=== WHAT IS BEING ASKED ===
Respond with exact copies of the lines running from the line that contains "- Bcrpd3 (BCIN_05g02590): Bcrpd3" to the end of the material.

◆ ◆ ◆ ◆ ◆ ◆ ◆

Pathway: Arginine biosynthesis - Campylobacter geochelonis
KEGG pathway cgeo00220
Organism: Campylobacter geochelonis (Prokaryotes > Bacteria > Campylobacterota > Campylobacter)
Class: Metabolism > Amino acid metabolism

Ornithine biosynthesis, glutamate => ornithine (module M00028, complete in this genome)
(1) L-Glutamate => N-Acetyl-L-glutamate. Acetyl-CoA + L-Glutamate <=> CoA + N-Acetyl-L-glutamate (R00259, EC 2.3.1.1). Catalysed by amino-acid N-acetyltransferase: CGEO_1381; glutamate N-acetyltransferase / amino-acid N-acetyltransferase: argJ (CGEO_0677).
(2) N-Acetyl-L-glutamate => N-Acetyl-L-glutamate 5-phosphate. ATP + N-Acetyl-L-glutamate <=> ADP + N-Acetyl-L-glutamate 5-phosphate (R02649, EC 2.7.2.8). Catalysed by acetylglutamate kinase: argB (CGEO_0748).
(3) N-Acetyl-L-glutamate 5-phosphate => N-Acetyl-L-glutamate 5-semialdehyde. N-Acetyl-L-glutamate 5-semialdehyde + Orthophosphate + NADP+ <=> N-Acetyl-L-glutamate 5-phosphate + NADPH + H+ (R03443, EC 1.2.1.38). Catalysed by N-acetyl-gamma-glutamyl-phosphate reductase: argC (CGEO_0285).
(4) N-Acetyl-L-glutamate 5-semialdehyde => N-Acetylornithine. N-Acetylornithine + 2-Oxoglutarate <=> N-Acetyl-L-glutamate 5-semialdehyde + L-Glutamate (R02283, EC 2.6.1.11). Catalysed by acetylornithine/N-succinyldiaminopimelate aminotransferase: argD (CGEO_0805).
(5) N-Acetylornithine <=> L-Ornithine. N-Acetylornithine + L-Glutamate <=> L-Ornithine + N-Acetyl-L-glutamate (R02282, EC 2.3.1.35). Catalysed by glutamate N-acetyltransferase / amino-acid N-acetyltransferase: argJ.

Arginine biosynthesis, ornithine => arginine (module M00844, complete in this genome)
(1) Carbamoyl phosphate + L-Ornithine => L-Citrulline. Carbamoyl phosphate + L-Ornithine <=> Orthophosphate + L-Citrulline (R01398, EC 2.1.3.3). Catalysed by ornithine carbamoyltransferase: argF (CGEO_0483).
(2) L-Citrulline + L-Aspartate => N-(L-Arginino)succinate. ATP + L-Citrulline + L-Aspartate <=> AMP + Diphosphate + N-(L-Arginino)succinate (R01954, EC 6.3.4.5). Catalysed by argininosuccinate synthase: argG (CGEO_0921).
(3) N-(L-Arginino)succinate => L-Arginine + Fumarate. N-(L-Arginino)succinate <=> Fumarate + L-Arginine (R01086, EC 4.3.2.1). Catalysed by argininosuccinate lyase: argH (CGEO_0578).

Ornithine-ammonia cycle (module M00978, partly present)
(1) Ammonia => L-Glutamine. ATP + L-Glutamate + Ammonia <=> ADP + Orthophosphate + L-Glutamine (R00253, EC 6.3.1.2). Catalysed by glutamine synthetase: glnA (CGEO_0599).
(2) L-Glutamine => Carbamoyl phosphate. 2 ATP + L-Glutamine + HCO3- + H2O <=> 2 ADP + Orthophosphate + L-Glutamate + Carbamoyl phosphate (R00575, EC 6.3.5.5). Catalysed by carbamoyl-phosphate synthase large subunit: carB (CGEO_0258); carbamoyl-phosphate synthase small subunit: carA (CGEO_1714).
(3) Carbamoyl phosphate => L-Citrulline. Reaction R01398 (argF), as in step 1 of module M00844.
(4) L-Citrulline => N-(L-Arginino)succinate. Reaction R01954 (argG), as in step 2 of module M00844.
(5) N-(L-Arginino)succinate => L-Arginine. Reaction R01086 (argH), as in step 3 of module M00844.
(6) L-Arginine => CO2 + Ammonia. Reaction R13308. No gene of this genome is placed on this step.

Further reactions
* L-Glutamate <=> Ammonia. L-Glutamate + NADP+ + H2O <=> 2-Oxoglutarate + Ammonia + NADPH + H+ (R00248, EC 1.4.1.4). Catalysed by glutamate dehydrogenase (NADP+): gdhA (CGEO_1805).
* L-Glutamine => Ammonia. L-Glutamine + H2O <=> L-Glutamate + Ammonia (R00256, EC 3.5.1.2, 6.3.5.5). Catalysed by carbamoyl-phosphate synthase large subunit: carB; carbamoyl-phosphate synthase small subunit: carA; phosphoribosylformylglycinamidine synthase subunit PurQ / glutaminase: purQ (CGEO_0949).
* 2-Oxoglutarate => L-Glutamate. L-Aspartate + 2-Oxoglutarate <=> Oxaloacetate + L-Glutamate (R00355, EC 2.6.1.1). Catalysed by aspartate aminotransferase: aspB (CGEO_0994).

Modules complete in this genome
* Ornithine biosynthesis, glutamate => ornithine (M00028)
* Arginine biosynthesis, ornithine => arginine (M00844)
Ergothioneine biosynthesis in Streptomyces jeddahensis

Class: Amino-acid biosynthesis. Proteins placed by automatic annotation (unreviewed entries).

Member: glutamate--cysteine ligase (EC 6.3.2.2). Genes: egtA (STSP_43890, A0A177HNP0)
  L-cysteine + L-glutamate + ATP = gamma-L-glutamyl-L-cysteine + ADP + phosphate + H(+) [RHEA:13285]
Member: L-histidine N(alpha)-methyltransferase (EC 2.1.1.44). Genes: egtD (STSP_43920, A0A177HP20)
  L-histidine + 3 S-adenosyl-L-methionine = hercynine + 3 S-adenosyl-L-homocysteine + 3 H(+) [RHEA:38471]
Member: gamma-glutamyl hercynylcysteine S-oxide synthase (EC 1.14.99.50). Genes: egtB_1 (STSP_43900, A0A177HPL6)
  gamma-L-glutamyl-L-cysteine + hercynine + O2 = gamma-L-glutamyl-hercynylcysteine S-oxide + H2O [RHEA:42672]
Member: gamma-glutamyl hercynylcysteine S-oxide hydrolase (EC 3.5.1.118). Genes: egtC (STSP_43910, A0A177HQ97)
  gamma-L-glutamyl-hercynylcysteine S-oxide + H2O = S-(hercyn-2-yl)-L-cysteine S-oxide + L-glutamate [RHEA:42684]
# map04900 - Botrytis cinerea (gray mold)
KEGG pathway bfu04900
Organism: Botrytis cinerea (gray mold) (Eukaryotes > Fungi > Ascomycetes > Leotiomycetes)

[Genes]
- Bctgl1 (BCIN_08g02730): Bctgl1 [K01052; EC 3.1.1.13]
- Bcyju3 (BCIN_10g04900): Bcyju3 [K01054; EC 3.1.1.23]
- Bcfol2 (BCIN_02g03810): Bcfol2 [K01495; EC 3.5.4.16]
- BCIN_03g00960: hypothetical protein [K01495; EC 3.5.4.16]
- BCIN_06g01710: hypothetical protein [K01593; EC 4.1.1.28, 4.1.1.105]
- BCIN_16g04330: hypothetical protein [K03083; EC 2.7.11.26]
- BCIN_03g06600: hypothetical protein [K03283]
- BCIN_05g00180: hypothetical protein [K03283]
- BCIN_10g00300: hypothetical protein [K04079]
- bmp1 (BCIN_02g08170): Bmp1 [K04371; EC 2.7.11.24]
- Bcgb1 (BCIN_08g01420): Bcgb1 [K04536]
- bcg1 (BCIN_05g06770): Bcg1 [K04630]
- bcg3 (BCIN_15g03610): Bcg3 [K04630]
- Bcrpd3 (BCIN_05g02590): Bcrpd3 [K06067; EC 3.5.1.98]
- BCIN_01g11360: hypothetical protein [K07203; EC 2.7.11.1]
- BctubA (BCIN_01g08040): BctubA [K07375]
- Bcrgr1 (BCIN_07g04650): Bcrgr1 [K15156]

◆ ◆ ◆ ◆ ◆ ◆ ◆

=== RESPONSE TO THIS EXERCISE ===
- Bcrpd3 (BCIN_05g02590): Bcrpd3 [K06067; EC 3.5.1.98]
- BCIN_01g11360: hypothetical protein [K07203; EC 2.7.11.1]
- BctubA (BCIN_01g08040): BctubA [K07375]
- Bcrgr1 (BCIN_07g04650): Bcrgr1 [K15156]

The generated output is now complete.